*** Data for review ***
Organism: Arabidopsis thaliana
Source: PlantGSEA

Genes (494):
HWI1, NAC3, AT5G17440, AT1G60730, AT5G47610, AT3G04590, AT1G52930, AT1G49590, AT1G29640, AT4G02715, AT4G29110, AT1G79190, RING, AT4G33540, AT1G36060, AT5G10070, PUP10, AT5G47420, AT4G15610, LpxC3, SNRK2-8, NYC1, WRKY26, MES9, WRKY45,
AT1G71140, DELTA-OAT, EMB975, AT5G55560, HB-7, Rap2.6L, TPS10, AIRP1, AT1G23390, GRP3S, RD20, SR1, AT4G14160, SHM3, AT2G15960, AT5G55530, P5CR, CAX3, DIN2, AT1G26665, AT1G32650, PIF3, ATG8C, AT1G80130, AT1G76590,
FIP1, THA2, MYB3, GLT1, RCAR3, AT4G13530, AT5G02830, AT1G15350, ATRBP45C, ABS2, SWEET11, CSLB03, OSM34, APG8A, AT1G06640, AT1G78930, AT5G58570, AT5G24870, AT3G26080, BLH1, CIPK3, AT1G09620, AT3G19520, AT1G20280, AT2G01540,
ABCF3, NAC6, AT5G59540, AT3G08620, FBH4, AT1G13810, AT5G17190, CYSA, AT1G33350, AT5G64430, DCP2, AT1G01725, SAUR36, AT2G16890, MEE40, APM1, RBP45B, CYCT1;3, AT1G01640, AT4G17840, CAN, AT1G60740, ADF6, AT1G23780, AT1G08230,
CDF2, AT5G08750, BGLU11, DYL1, AT1G74910, AT4G25690, AT1G66130, AT4G32250, BSM, AT5G18640, CYP706A5, AT2G07000, AT1G13340, AT4G19410, AT3G58670, MGL, AT5G39140, AT3G24200, AT2G36835, AT5G24320, AT3G60180, ABF2, AT2G21560, RPS14, AT2G01100,
TGA1, AT2G01060, PR1, UBQ4, AT5G38895, AT5G47690, ML5, AT3G47800, PLPB, SHL1, AT3G01740, AT3G49790, HIPP22, AT5G23405, AT5G55970, AT3G01060, SKP2A, WRKY75, AT5G06370, AT4G25300, AT1G65280, AT1G21920, SEF, AT1G21000, AT2G36320,
UMAMIT29, RD2, DCP5, AT5G11090, AT5G06450, CYP71A21, AT2G45620, LHY, TOC34, AT2G36340, AT2G21180, GT-1, ABF4, WDR55, AT5G01880, CAX7, NAC089, AT5G40720, NIT3, AT1G68070, LARP1a, AT3G24080, AT5G16680, UGE1, DEG9,
AT3G10810, GRF8, AT3G54760, AT5G19850, THA1, BGLU25, NIT2, AT5G03230, AT3G23880, NAP, UGT84A3, AT4G34450, CXE5, AT3G62650, ALDH7B4, AT1G16040, XYL4, CCOAMT, AT1G77145, IBR10, UPL4, NAC047, AT1G80000, SCL3, AT3G53970,
AT5G50230, AT1G49840, AT1G14340, AT2G30530, AMY1, AT5G53730, AT2G37750, AT5G39520, AT1G61200, TOM2A, FBL17, GID1C, ILP1, AT3G54830, AT2G46550, EMB2777, AT2G39400, AT5G23920, Toc90, AT1G35780, AT5G16880, PMT6, AT1G19530, AT1G73820, AT4G33150,
AT1G09500, AT4G01410, AT4G39140, UGT85A4, GRXS13, TRFL6, AT1G02470, AT5G59950, MYB59, AT1G77480, AT5G25360, AT5G17760, AT4G32340, ASP3, CM1, AT2G41250, ACBP2, AT1G49470, AT5G12190, PI4K GAMMA 7, AT5G42420, AT5G52820, AT4G19420, AT3G51730, VAMP724,
HIR1, UGT74F2, AT1G69800, AT1G73180, CHI, UBQ13, KELP, CIPK5, XTH25, AT2G18750, RS41, VAMP713, AT3G58180, AT1G73650, AT5G41350, AT3G12590, AT5G65990, CAT3, ARP8, AT2G34750, CSLB04, HB-1, AT2G41190, BAM4, AT2G25450,
AT1G34440, ERF1-1, STRS1, BT2, ATG8B, AT2G05540, AT5G25280, AT3G53630, MRL1, AT5G06360, CBP20, AT3G51870, AT2G19870, DJ1C, AT5G47180, YLS2, AT4G05460, AT3G07760, UBC32, AT3G10320, WRKY4, CRF7, ARIA, SFR2, AT3G16740,
AT3G57490, AT4G19390, APP1, AT3G05935, RS2Z33, AT4G40050, AT5G07950, AT3G07870, AT3G11830, AT1G54575, RTFL8, AT5G23870, MOS1, AT3G32980, AT3G54500, EXPA11, UBQ12, AT5G58370, AT4G09760, GLYI7, MBD02, AT1G22930, EX1, GSTU8, PDX2,
RPT5B, PHT4;5, AT4G12290, AT5G43210, FIB1, AT3G16190, AT1G80930, AT3G53980, AT3G51000, AT3G03880, IBH1, AT3G04780, AKR4C8, AT1G56220, AT3G56080, IVD, AT1G15250, AT1G09290, TAT7, NAC019, AT3G26730, AT3G14280, SAC3C, LOG8, AT5G39590,
AT4G18580, AT4G39190, AT3G19800, TI1, HB-12, AT5G16610, TET3, AT4G05590, Tic20-IV, AT1G12390, PDF1.4, BETA-OHASE 1, DSS1(I), EMB1968, DL1, UMAMIT28, AT1G79520, RD26, AT1G15400, AT3G11100, JAZ11, NFU3, AT4G37520, FAB1A, AT2G04410,
AT1G16810, HPT1, FDH, AT1G28580, AT2G23070, MEMB11, HCF152, SPA2, UMAMIT40, AT3G07660, ATB' ALPHA, AT4G28200, APEM9, GR, CLT3, AT5G64270, AT1G27480, NAS3, ORG4, AT5G36160, AT5G58575, AT1G16320, AT1G64050, AXS1, AT3G15290,
AT4G33080, AIRP2, GASA1, SAG13, AT5G57650, AT5G02710, AT2G13840, AT5G01350, UMAMIT33, CYP72A15, FER1, ACX2, AT2G21210, AT3G05937, AT4G32900, AT4G22380, AT3G02220, HIS1-3, CYP72A10, AT5G25770, RGLG2, NBR1, EBF2, SIS, AT4G02860,
HAB2, AT3G10770, AT5G20460, PTP1, AT1G45230, UBC12, ABCG22, AT1G09480, MES16, AT5G10710, LTP5, GSTZ1, HGO, YSL6, AT1G70810, COR27, AT2G01440, UMAMIT44, AT4G02210, AT2G22690, AT1G64490, AT3G21790, AT5G14940, PTAC2, AT3G24120,
C/VIF1, UBC6, AT5G59530, AT1G73950, CYP89A9, BPC4, CAD1, PME31, ATG8D, PDS1, AT4G38060, AFB5, AT4G06599, STH, ORP2A, MES10, CNGC4, OXS3, ERS2, AT3G11600, ABF3, AT4G38540, PLC8, AT2G16595, WHY3,
AT5G39850, PP2-B1, NFXL1, AT5G57340, UMAMIT45, HVA22K, AT5G52660, RBP45A, CRR6, AT5G40690, AT5G23340, AT1G21780, BAM1, AT3G04350, ERF1-3, PAP17, AT1G52855, AT1G73380, SQE6

Upregulated genes between TEV and TEV-at infected plants (TableS2 PubmedID:18545680)

Set: ROMERO_TEV_TEV-AT-INFECTED_UP
Viruses adapt to their hosts by evading defense mechanisms and taking over cellular metabolism for their own benefit. Alterations in cell metabolism as well as side-effects of antiviral responses contribute to symptoms development and virulence. Sometimes, a virus may spill over from its usual host species into a novel one, where usually will fail to successfully infect and further transmit to new host. However, in some cases, the virus transmits and persists after fixing beneficial mutations that allow for a better exploitation of the new host. This situation would represent a case for a new emerging virus. Here we report results from an evolution experiment in which a plant virus was allowed to infect and evolve on a na?ve host. After 17 serial passages, the viral genome has accumulated only five changes, three of which were non-synonymous. An amino acid substitution in the viral VPg protein was responsible for the appearance of symptoms, whereas one substitution in the viral P3 protein the epistatically contributed to exacerbate severity. DNA microarray analyses show that the evolved and ancestral viruses affect the global patterns of host gene expression in radically different ways. A major difference is that genes involved in stress and pathogen response are not activated upon infection with the evolved virus, suggesting that selection has favored viral strategies to escape from host defenses
Authors: Liming Lai and Xijin Ge
Collection: Literature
*** End of Data for review ***
• **Task prompt**:
In the entries above, the lines from the one bearing "AT1G52855, AT1G73380, SQE6" up to and including the one bearing "Set: ROMERO_TEV_TEV-AT-INFECTED_UP" should be transcribed exactly; no other line is wanted.

• **Output for this task**:
AT5G39850, PP2-B1, NFXL1, AT5G57340, UMAMIT45, HVA22K, AT5G52660, RBP45A, CRR6, AT5G40690, AT5G23340, AT1G21780, BAM1, AT3G04350, ERF1-3, PAP17, AT1G52855, AT1G73380, SQE6

Upregulated genes between TEV and TEV-at infected plants (TableS2 PubmedID:18545680)

Set: ROMERO_TEV_TEV-AT-INFECTED_UP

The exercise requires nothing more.